▶ Data for analysis
--

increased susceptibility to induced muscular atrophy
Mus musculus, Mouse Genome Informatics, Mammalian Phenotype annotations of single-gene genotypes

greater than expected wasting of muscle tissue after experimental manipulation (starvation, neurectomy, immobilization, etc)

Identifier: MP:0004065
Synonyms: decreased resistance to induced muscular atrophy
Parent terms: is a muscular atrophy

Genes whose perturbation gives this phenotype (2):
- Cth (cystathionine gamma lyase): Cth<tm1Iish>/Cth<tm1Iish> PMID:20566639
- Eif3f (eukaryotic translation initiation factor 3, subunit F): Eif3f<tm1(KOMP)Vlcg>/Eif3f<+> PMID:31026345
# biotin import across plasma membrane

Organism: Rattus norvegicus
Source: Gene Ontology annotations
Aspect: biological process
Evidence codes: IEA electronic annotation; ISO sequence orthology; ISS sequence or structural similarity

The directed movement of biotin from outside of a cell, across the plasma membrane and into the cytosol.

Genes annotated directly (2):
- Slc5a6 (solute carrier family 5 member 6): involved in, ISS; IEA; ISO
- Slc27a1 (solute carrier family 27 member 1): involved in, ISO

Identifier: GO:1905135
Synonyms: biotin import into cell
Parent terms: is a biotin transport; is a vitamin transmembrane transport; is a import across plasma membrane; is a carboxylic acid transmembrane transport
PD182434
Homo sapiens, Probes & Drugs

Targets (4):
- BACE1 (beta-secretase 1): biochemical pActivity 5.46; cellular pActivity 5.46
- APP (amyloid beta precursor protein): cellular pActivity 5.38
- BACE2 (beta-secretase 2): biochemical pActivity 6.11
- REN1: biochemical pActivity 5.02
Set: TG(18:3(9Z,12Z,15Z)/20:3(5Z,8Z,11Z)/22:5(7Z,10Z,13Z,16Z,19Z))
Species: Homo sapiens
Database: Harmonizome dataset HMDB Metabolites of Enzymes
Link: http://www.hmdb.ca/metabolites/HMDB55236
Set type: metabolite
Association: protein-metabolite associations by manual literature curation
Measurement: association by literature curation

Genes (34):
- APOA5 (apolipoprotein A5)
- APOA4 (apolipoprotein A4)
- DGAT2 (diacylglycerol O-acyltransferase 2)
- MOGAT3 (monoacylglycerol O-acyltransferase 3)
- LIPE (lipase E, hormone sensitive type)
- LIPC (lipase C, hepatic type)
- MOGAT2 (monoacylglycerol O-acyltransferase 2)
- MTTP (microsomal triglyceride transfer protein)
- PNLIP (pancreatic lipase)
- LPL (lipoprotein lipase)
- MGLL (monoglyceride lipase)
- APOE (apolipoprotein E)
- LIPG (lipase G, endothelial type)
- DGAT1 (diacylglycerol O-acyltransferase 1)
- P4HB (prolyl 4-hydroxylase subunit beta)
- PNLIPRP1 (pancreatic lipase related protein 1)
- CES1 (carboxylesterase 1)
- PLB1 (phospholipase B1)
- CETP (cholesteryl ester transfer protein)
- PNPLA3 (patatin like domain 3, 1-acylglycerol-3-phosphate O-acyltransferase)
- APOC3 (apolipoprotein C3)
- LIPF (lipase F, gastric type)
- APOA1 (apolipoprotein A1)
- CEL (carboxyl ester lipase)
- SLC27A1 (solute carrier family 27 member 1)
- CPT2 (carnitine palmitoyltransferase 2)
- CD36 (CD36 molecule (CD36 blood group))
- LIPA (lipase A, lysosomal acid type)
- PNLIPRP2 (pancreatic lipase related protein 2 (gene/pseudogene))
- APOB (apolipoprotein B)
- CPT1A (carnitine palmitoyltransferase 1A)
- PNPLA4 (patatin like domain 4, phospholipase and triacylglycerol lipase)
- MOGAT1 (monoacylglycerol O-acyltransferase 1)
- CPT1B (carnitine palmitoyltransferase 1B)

--

▶ Task to carry out
Read through the entries, then copy every line where the string "annotations" is found.

▶ Answer space
Mus musculus, Mouse Genome Informatics, Mammalian Phenotype annotations of single-gene genotypes
Source: Gene Ontology annotations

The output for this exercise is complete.